Officials lift blue green algae advisory at Oklahoma lake

Scientists recently lifted a blue green algae warning in waterway in Oklahoma, according to a published report.

Lawmakers in Oklahoma have been mulling over the past few weeks whether to overhaul the state's blue green algae warning system. Critics asserted that businesses throughout the state suffered last year as warning levels were raised in many waterways. They added that a majority of the rivers, lakes and streams that were designated as potentially dangerous did not, in fact, pose any sort of risk to public health.

As a result, they said that the warning system should be overhauled, a move that companies that rely on the summer tourism season have supported. Revenue dropped precipitously last summer at businesses because of the warnings issued at waterways such as Lake Texoma,, worrying both lawmakers and business owners.

However, the U.S. Army Corps of Engineers said this week that it had lifted an advisory at Lake Texoma, the result of a successful algae removal campaign that helped drastically reduce concentrations of the toxic pathogen. Proponents of the state's current warning system said that the lifting of the advisory at Lake Texoma underscored the scheme's effectiveness, although backers of the repeal balked at such an assertion.

Regardless, scientists from the U.S. Corps of Engineers said that samples collected by the Grayson County Health Department in mid-April indicated that the lake's blue green algae count had fallen below 20,000 cells per milliliter of water, a figure that is considered a potentially dangerous threshold.

"The drop between March and April at Treasure Island was 20 fold," said Tony Clyde, the limnologist representing the Tulsa District for the U.S. Army Corps of Engineers. "I would anticipate that a 10 to 20 fold decrease has occurred in the upper reaches of the Red and Washita River arms based upon the current release schedule, recent rainfall, reservoir elevation, and the subsidence of the bloom in Lebanon Pool and Brier Creek."

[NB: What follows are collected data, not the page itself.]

Heme biosynthesis, plants and bacteria, glutamate => heme (module M00121, partly present):
(1) L-Glutamate <=> L-Glutamyl-tRNA(Glu). tRNA(Glu) + L-Glutamate + ATP <=> L-Glutamyl-tRNA(Glu) + Diphosphate + AMP (R05578, EC 6.1.1.17). Catalysed by glutamyl-tRNA synthetase: gluQRS (KKR91_03410), KKR91_11500.
(2) L-Glutamyl-tRNA(Glu) <=> (S)-4-Amino-5-oxopentanoate. L-Glutamyl-tRNA(Glu) + NADPH + H+ <=> (S)-4-Amino-5-oxopentanoate + tRNA(Glu) + NADP+ (R04109, EC 1.2.1.70). Catalysed by glutamyl-tRNA reductase: KKR91_12755.
(3) (S)-4-Amino-5-oxopentanoate <=> 5-Aminolevulinate. 5-Aminolevulinate <=> (S)-4-Amino-5-oxopentanoate (R02272, EC 5.4.3.8). Catalysed by glutamate-1-semialdehyde 2,1-aminomutase: hemL (KKR91_12715).
(4) 5-Aminolevulinate <=> Porphobilinogen. 2 5-Aminolevulinate <=> Porphobilinogen + 2 H2O (R00036, EC 4.2.1.24). Catalysed by porphobilinogen synthase: hemB (KKR91_12720).
(5) Porphobilinogen <=> Hydroxymethylbilane. 4 Porphobilinogen + H2O <=> Hydroxymethylbilane + 4 Ammonia (R00084, EC 2.5.1.61). Catalysed by hydroxymethylbilane synthase: hemC (KKR91_12730).
(6) Hydroxymethylbilane <=> Uroporphyrinogen III. Hydroxymethylbilane <=> Uroporphyrinogen III + H2O (R03165, EC 4.2.1.75). Catalysed by uroporphyrinogen III methyltransferase / synthase: KKR91_12725.
(7) Uroporphyrinogen III <=> Coproporphyrinogen III. Uroporphyrinogen III <=> Coproporphyrinogen III + 4 CO2 (R03197, EC 4.1.1.37). Catalysed by uroporphyrinogen decarboxylase: hemE (KKR91_12750).
(8) Coproporphyrinogen III <=> Protoporphyrinogen IX. Reaction R03220 or R06895. No gene of this genome is placed on this step.
(9) Protoporphyrinogen IX <=> Protoporphyrin. Protoporphyrinogen IX + 3 Oxygen <=> Protoporphyrin + 3 Hydrogen peroxide (R03222, EC 1.3.3.4). Catalysed by protoporphyrinogen/coproporphyrinogen III oxidase: hemG (KKR91_12745).
(10) Protoporphyrin <=> Heme. Protoporphyrin + Fe2+ <=> Heme + 2 H+ (R00310, EC 4.98.1.1). Catalysed by protoporphyrin/coproporphyrin ferrochelatase: KKR91_12735.

Riboflavin biosynthesis, plants and bacteria, GTP => riboflavin/FMN/FAD (module M00125, partly present):
(1) GTP <=> 2,5-Diamino-6-(5-phospho-D-ribosylamino)pyrimidin-4(3H)-one. GTP + 4 H2O <=> Formate + 2,5-Diamino-6-(5-phospho-D-ribosylamino)pyrimidin-4(3H)-one + 2 Orthophosphate (R00425, EC 3.5.4.25). Catalysed by 3,4-dihydroxy 2-butanone 4-phosphate synthase / GTP cyclohydrolase II: ribB (KKR91_07305).
(2) 2,5-Diamino-6-(5-phospho-D-ribosylamino)pyrimidin-4(3H)-one <=> 5-Amino-6-(5'-phosphoribosylamino)uracil. 2,5-Diamino-6-(5-phospho-D-ribosylamino)pyrimidin-4(3H)-one + H2O <=> 5-Amino-6-(5'-phosphoribosylamino)uracil + Ammonia (R03459, EC 3.5.4.26). Catalysed by diaminohydroxyphosphoribosylaminopyrimidine deaminase / 5-amino-6-(5-phosphoribosylamino)uracil reductase: ribD (KKR91_07295).
(3) 5-Amino-6-(5'-phosphoribosylamino)uracil <=> 5-Amino-6-(5'-phospho-D-ribitylamino)uracil. 5-Amino-6-(5'-phospho-D-ribitylamino)uracil + NADP+ <=> 5-Amino-6-(5'-phosphoribosylamino)uracil + NADPH + H+ (R03458, EC 1.1.1.193). Catalysed by diaminohydroxyphosphoribosylaminopyrimidine deaminase / 5-amino-6-(5-phosphoribosylamino)uracil reductase: ribD.
(4) 5-Amino-6-(5'-phospho-D-ribitylamino)uracil <=> 5-Amino-6-(1-D-ribitylamino)uracil. Reaction R07280. No gene of this genome is placed on this step.
(5) New starting compound: D-Ribulose 5-phosphate <=> L-3,4-Dihydroxybutan-2-one 4-phosphate. D-Ribulose 5-phosphate <=> L-3,4-Dihydroxybutan-2-one 4-phosphate + Formate (R07281, EC 4.1.99.12). Catalysed by 3,4-dihydroxy 2-butanone 4-phosphate synthase / GTP cyclohydrolase II: ribB.
(6) 5-Amino-6-(1-D-ribitylamino)uracil + L-3,4-Dihydroxybutan-2-one 4-phosphate <=> 6,7-Dimethyl-8-(D-ribityl)lumazine. 5-Amino-6-(1-D-ribitylamino)uracil + L-3,4-Dihydroxybutan-2-one 4-phosphate <=> 6,7-Dimethyl-8-(D-ribityl)lumazine + 2 H2O + Orthophosphate (R04457, EC 2.5.1.78). Catalysed by 6,7-dimethyl-8-ribityllumazine synthase: ribH (KKR91_07310).
(7) 6,7-Dimethyl-8-(D-ribityl)lumazine <=> Riboflavin. 2 6,7-Dimethyl-8-(D-ribityl)lumazine <=> Riboflavin + 5-Amino-6-(1-D-ribitylamino)uracil (R00066, EC 2.5.1.9). Catalysed by riboflavin synthase: KKR91_07300.
(8) Riboflavin <=> FMN. ATP + Riboflavin <=> ADP + FMN (R00549, EC 2.7.1.26). Catalysed by riboflavin kinase / FMN adenylyltransferase: KKR91_05745.
(9) FMN <=> FAD. ATP + FMN <=> Diphosphate + FAD (R00161, EC 2.7.7.2). Catalysed by riboflavin kinase / FMN adenylyltransferase: KKR91_05745.

Heme biosynthesis, bacteria, glutamyl-tRNA => coproporphyrin III => heme (module M00926, partly present):
(1) L-Glutamyl-tRNA(Glu) <=> (S)-4-Amino-5-oxopentanoate. Reaction R04109 (KKR91_12755), as in step 2 of module M00121.
(2) (S)-4-Amino-5-oxopentanoate <=> 5-Aminolevulinate. Reaction R02272 (hemL), as in step 3 of module M00121.
(3) 5-Aminolevulinate <=> Porphobilinogen. Reaction R00036 (hemB), as in step 4 of module M00121.
(4) Porphobilinogen <=> Hydroxymethylbilane. Reaction R00084 (hemC), as in step 5 of module M00121.
(5) Hydroxymethylbilane <=> Uroporphyrinogen III. Reaction R03165 (KKR91_12725), as in step 6 of module M00121.
(6) Uroporphyrinogen III <=> Coproporphyrinogen III. Reaction R03197 (hemE), as in step 7 of module M00121.
(7) Coproporphyrinogen III <=> Coproporphyrin III. Coproporphyrinogen III + 3 Oxygen <=> Coproporphyrin III + 3 Hydrogen peroxide (R04178, EC 1.3.3.15). Catalysed by protoporphyrinogen/coproporphyrinogen III oxidase: hemG.
(8) Coproporphyrin III <=> Fe-coproporphyrin III. Fe-coproporphyrin III + 2 H+ <=> Coproporphyrin III + Fe2+ (R11329, EC 4.99.1.9). Catalysed by protoporphyrin/coproporphyrin ferrochelatase: KKR91_12735.
(9) Fe-coproporphyrin III <=> Heme. Reaction R11522. No gene of this genome is placed on this step.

While local officials cheered the news, public health and environmental scientists said the state must maintain its coordinate initiative to rid waterways, including Lake Texoma, of blue green algae blooms. Steadily rising phosphorous and nitrogen levels, among other factors, have spurred the growth of the blooms over the past decade, experts said.

Environmental advocates urged officials to continue to treat affected waterways with nutrient removal chemicals and alum, compounds that help reduce phosphorous and nitrogen levels.